I worked as a Research Associate Data Scientist in Professor Nicholas Tatonetti’s team at the Cedars-Sinai Center during the summer of 2023, as part of my second year at ENSTA Paris. The Tatonetti Lab (TLab) focuses on enhancing drug safety through advanced data analysis, with the aim of identifying and preventing adverse drug reactions. You can learn more about their groundbreaking work on their website.
Over the course of three months, I contributed to key projects aimed at improving drug safety. My primary contribution involved developing a model to detect novel drug-drug interactions by analyzing extensive databases of reported adverse events, supporting the lab’s mission to make medications safer for patients.
This repository contains some of the codes I used during my research internship at Cedars-Sinai.
The Report.pdf is my research report submitted to the university. It provides a detailed description of the entire project, covering all aspects of my work.
The full_training.ipynb notebook outlines the algorithm for the complete training process of models, including hyperparameter optimization. This script enables the training of models on a large number of adverse events.
The Training for corroboration.ipynb notebook is designed to train specific models and obtain their corresponding outputs, which are then used to carry out validation on those models.
Finally, the ttest.ipynb notebook contains the code I used to perform the t-test as part of the model validation protocol.

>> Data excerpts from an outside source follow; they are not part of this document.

Organism: Homo sapiens
Source: miEAA, NPInter precursor

microRNAs (1):
- hsa-mir-30c-1

microRNA set: CCDC117
Gene set: Interpeduncular nucleus
Species: Mus musculus
Database: Enrichr library Allen Brain Atlas
Set type: genes expressed above or below the brain average in a brain structure
Resource: http://www.brain-map.org/

Up-regulated or higher (301):
Lyz1, Ntrk1, Pde6a, Adamtsl1, Mafk, Sms, C4ORF51, Serping1, Sell, Pate2, Atm, Suv39h2, Cdc42ep5, Slc33a1, Pabpc4l, Cxcl12, Foxa1, Fign, Chrm5, Fcgrt, Lad1, Ddc, Ptger4, Prr5, Prdm9,
Calr3, Alkbh3, Htr1a, Pbx3, Rgn, Tmlhe, Slc6a3, Ccl19, Panx3, Deptor, Wfdc1, Or52d1, Grn, Cd209b, Palld, Adh4, Ca3, Rnf152, Dppa4, Vapb, Btc, VN1R4, P2rx2, Pnpla2, Irx2,
Mgp, Dph2, Slc15a3, Rtp2, Hhat, Pold2, Slc6a12, Stard10, Chrna5, Slc67a1, Art5, Cp, Ears2, Gabrp, Slc16a5, Cd69, Aspn, Rnase9, Mrc1, Ldb2, Colec12, Aqp4, C1qtnf6, Anxa4, Zbp1,
Ggn, Il5, CSHL1, Ccn2, Fbln1, Abcc9, Irx1, Btk, Ushbp1, Cryba2, Gpr19, Cacybp, Cxcl10, Clec12a, Pkd1l2, Stab1, Arid1b, Tnip3, Aldoc, Trappc5, Fgfr4, Slc25a24, Slc17a8, Il36b, Igfbp3,
Myocd, Mpped2, Bcan, Crispld2, Wwp2, Fhl5, Tacr3, Lep, Nupr1, Ythdf2, Dnase1l3, Slc24a1, Cfb, Cpa5, Edem1, Slc6a1, Slc6a13, Dnaaf5, Gsc2, Btg4, Myoc, Nme5, Slc22a13, Aldh16a1, Galm,
Chrdl1, Caps2, Wtip, Lamb2, Tph2, Crb1, Flt3l, Vtn, Serpina11, Vim, S100a6, Dpt, Gtf3c2, Ephx3, Agmo, Il1rl1, Efemp1, Hpx, Fcer2a, ZNF567, Gls, Epcam, Map7d3, Grb7, C11ORF86,
Cd74, Pkd1l1, Nfatc2ip, Gfap, Lrp1b, Bet1, Smoc1, Cish, Cdca7, C1d, Med8, C21ORF62, Mettl22, Tslp, Tex11, Nek5, Noxa1, Cst11, Cdk15, Itgb5, Itih5, Rfx7, Tmem185b, Il1rn, Tspan8,
Tbc1d8b, Dcn, Ascl2, Nkain4, Fhit, Rtn4ip1, Gys2, MMP23B, Ints8, Snrpd2, Or52h1, Haus6, Elmo1, Sntg2, Nlrc4, Cldn22, Dab2, Tfpi, Zg16, Pax7, Snx6, Shroom1, Stc1, Daam2, Nhlh1,
Zkscan17, Myl9, Itgam, Tmem79, Dcstamp, Ninj2, Gch1, Crtc3, A1bg, Fgf3, Lman1l, Slc7a11, C1qb, Gpx6, Rest, Hgd, Cdk20, Fcer1g, Il13ra2, Lipt1, Mustn1, Clcc1, Avpr1a, Slc2a4, Heca,
Slc25a13, Ppp1r3d, Or4q3, Matn1, Cnih3, Vdr, Slc25a43, Opn1mw, Slitrk6, Ghrl, Bgn, Crip1, SULT1C3, Cenpq, Tmem219, Sdc2, Nedd9, Exosc10, Lrrc18, Dok2, Bmx, Ildr1, Emilin2, Insl6, Slc22a6,
Amigo3, Vrk2, Rnase4, Elf2, Upk1b, Acrbp, Dnlz, Fzd2, Pah, Cnn1, Notch4, Pitx2, Pgc, Nsun3, Cdh23, Pax3, Mylk, Egfr, Fgd5, Marveld1, Igf2, Vps18, C3ORF67, Hacd4, Chtf18,
Mypn, Mospd1, Aldh1a1, Gpr55, Gpr142, Sardh, Dennd2b, Ahctf1, Gjd4, Gpr22, Asb15, Dcc, F2, Pde3a, Myom3, Slfnl1, Cxcl14, Crebzf, Spmap2l, Ghrhr, LOC102723899, Tmem168, Egflam, Aadac, Timp1,
Srd5a1

Down-regulated or lower (300):
Abce1, Abo, Acox2, Acr, Acss1, Adam21, Adipor1, Aloxe3, Ambra1, Angel1, Ankrd26, Ankrd45, Ankrd9, Ap1s2, Ap4s1, Apex1, Arf4, Por, ATP5J2-PTCD1, Atp9a, Bcl2l15, Bola3, Borcs8, Bpifc, Bud23,
C11ORF68, C11ORF94, C15ORF52, C16ORF74, C1ORF210, C2ORF54, C3ORF62, C5ORF15, C9ORF114, Ca7, Ccdc12, Ccdc9, Cdc42se2, Cdk8, Cenpk, Cep152, Cfap100, Cfap184, Cndp2, Cntrob, Crebbp, Crkl, Crls1, Crtc1, Cse1l,
Ctr9, Cwc27, Dars2, Dctn6, Dcun1d3, Ddhd2, Ddx21, Ddx28, Ddx46, Ddx52, Ddx59, Dffb, Dhx57, Dipk1b, Dnase2b, Drc5, Duox1, Dzip1l, Eda2r, Ehd1, Eif1ax, Eif5b, Entrep2, Etv1, Exoc3l,
Fabp1, Fam124a, Fbxl14, Fbxl20, Fbxo7, Fbxw10, Fcer1a, Fcgbp, Fcrl1, Fgd1, Fgd4, Fgf9, Flt4, Galk2, Gapdhs, Gdpd1, Gga2, Git1, Gna12, Gnb1, Gnrh1, Gpbp1l1, Gpr39, Gpr63, Grap,
Gypc, Harbi1, Heatr3, Hebp1, Helz, Hexd, Hhipl1, Hnrnpa2b1, Hnrnpm, Hpgds, Hrh3, Ift20, Ighmbp2, Il18rap, Ing4, Insm1, Irag2, Irak3, Irs2, Itpa, Iws1, Kcna3, Kcns2, Kctd15, Rbp2,
Kif26a, Klk8, Larp4b, Limk1, Lmtk2, Lpcat2, Lrp12, Lrrc1, Lyar, Magi3, Mapk15, Mcl1, Mdga2, Mecom, Med9, Mettl1, Mettl4, Mllt10, Mmp13, Mnat1, Msc, Msrb3, Mtdh, Mtif3, Mtmr3,
Naa40, Nat10, Neil2, Nek3, Nkapl, Nol8, Npm2, Npvf, Nqo2, Nt5c, Nudt13, Nup50, Nxt1, Oas3, Odad2, Or52j3, Or5ar1, Paqr9, Pask, Pck2, Pdcd10, Pdss2, Pebp4, Pfkfb1, Phf13,
Phip, Phospho1, Phrf1, Pi16, Piga, Piwil2, Plekha8, Plxna1, Pnck, Poldip3, Polr2e, Ppdpf, Ppil4, Ppp1r3g, Ppp2r2d, Pramel13, Prdm15, Prelid3a, Prkdc, Prss36, Psca, Ptpn23, Pyroxd1, Qtrt1, Rab38,
Rab39b, Rab4b, Rabgef1, Raly, Rap1gap2, Rbm12, Rbm28, Rbm41, Rbmx, Rdm1, Rev1, Rev3l, Ripk1, Rnf146, Rnf24, Robo3, Rp1, Rprd2, Rraga, Rsl24d1, Rtbdn, S100a14, Sap30l, Scamp2, Scube2,
Sdhaf2, Sec23ip, Sephs2, Septin9, Sertad1, Sf3b5, Sgo1, Shld2, Sirt7, Slc10a5, Slc12a9, Slc25a14, Gda, Slc25a16, Slc29a4, Slc43a3, Slc45a4, Slc66a2, Slco5a1, Sowahd, Spin4, Spire2, Sra1, Srl, Srsf9, St3gal2,
Stac, Stag3, Stk35, Svip, Sytl1, Tacc3, Tada3, Taf1c, Tbc1d22b, Tcp1, Thoc2, Thoc7, Thsd7a, Tmco6, Tmem102, Tmem71, Tnfaip8l2, Tnfrsf13b, Top1mt, Treh, Trpa1, Tut4, Twf1, Ube3d, Ube4b,
Vegfc, Vgll3, Vwc2, Wars2, Wdr35, Wwc2, Yju2b, Zbtb33, Zbtb8a, Zfp287, Zfp319, Zfp322a, Zfp335, Zfp507, Zfp512b, Zfp553, Zfp775, Zfp92, Zfp93, Zic3, Zmynd10, ZNF236, ZNF646, Sp2
# Abnormality of the ovary

Organism: Homo sapiens
Source: DisGeNET, all sources
Class: Anatomical Abnormality

Score 0.1 to 0.3 (8):
- BBS1 (Bardet-Biedl syndrome 1)
- GALT (galactose-1-phosphate uridylyltransferase)
- MYC (MYC proto-oncogene, bHLH transcription factor)
- PLG (plasminogen)
- STAG3 (STAG3 cohesin complex component)
- WNT4 (Wnt family member 4)
- CCDC28B (coiled-coil domain containing 28B)
- CASTOR3P (CASTOR family member 3, pseudogene)

UMLS: C4021818
Set: TG(20:4(5Z,8Z,11Z,14Z)/20:4(5Z,8Z,11Z,14Z)/22:5(4Z,7Z,10Z,13Z,16Z))
Species: Homo sapiens
Database: Harmonizome dataset HMDB Metabolites of Enzymes
Link: http://www.hmdb.ca/metabolites/HMDB54224
Set type: metabolite
Association: protein-metabolite associations by manual literature curation
Measurement: association by literature curation

Genes (34):
APOA1 APOA4 APOA5 APOB APOC3 APOE CD36 CEL CES1 CETP CPT1A CPT1B CPT2 DGAT1 DGAT2 LIPA LIPC LIPE LIPF LIPG LPL MGLL MOGAT1 MOGAT2 MOGAT3
MTTP P4HB PLB1 PNLIP PNLIPRP1 PNLIPRP2 PNPLA3 PNPLA4 SLC27A1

- Machine Learning Programming: Developed and implemented machine learning algorithms for data analysis.
- Large Database Processing: Gained experience in processing and analyzing large datasets of adverse event reports.
- Data Analysis: Conducted thorough analyses to uncover novel drug-drug interactions.
- Model Development: Built and optimized models for predicting outcomes based on historical data.
- Statistical Testing: Performed t-tests and other statistical analyses to validate model performance.
- Hyperparameter Optimization: Implemented techniques to fine-tune model parameters for better accuracy.
- Collaboration and Communication: Worked closely with a research team and effectively communicated findings.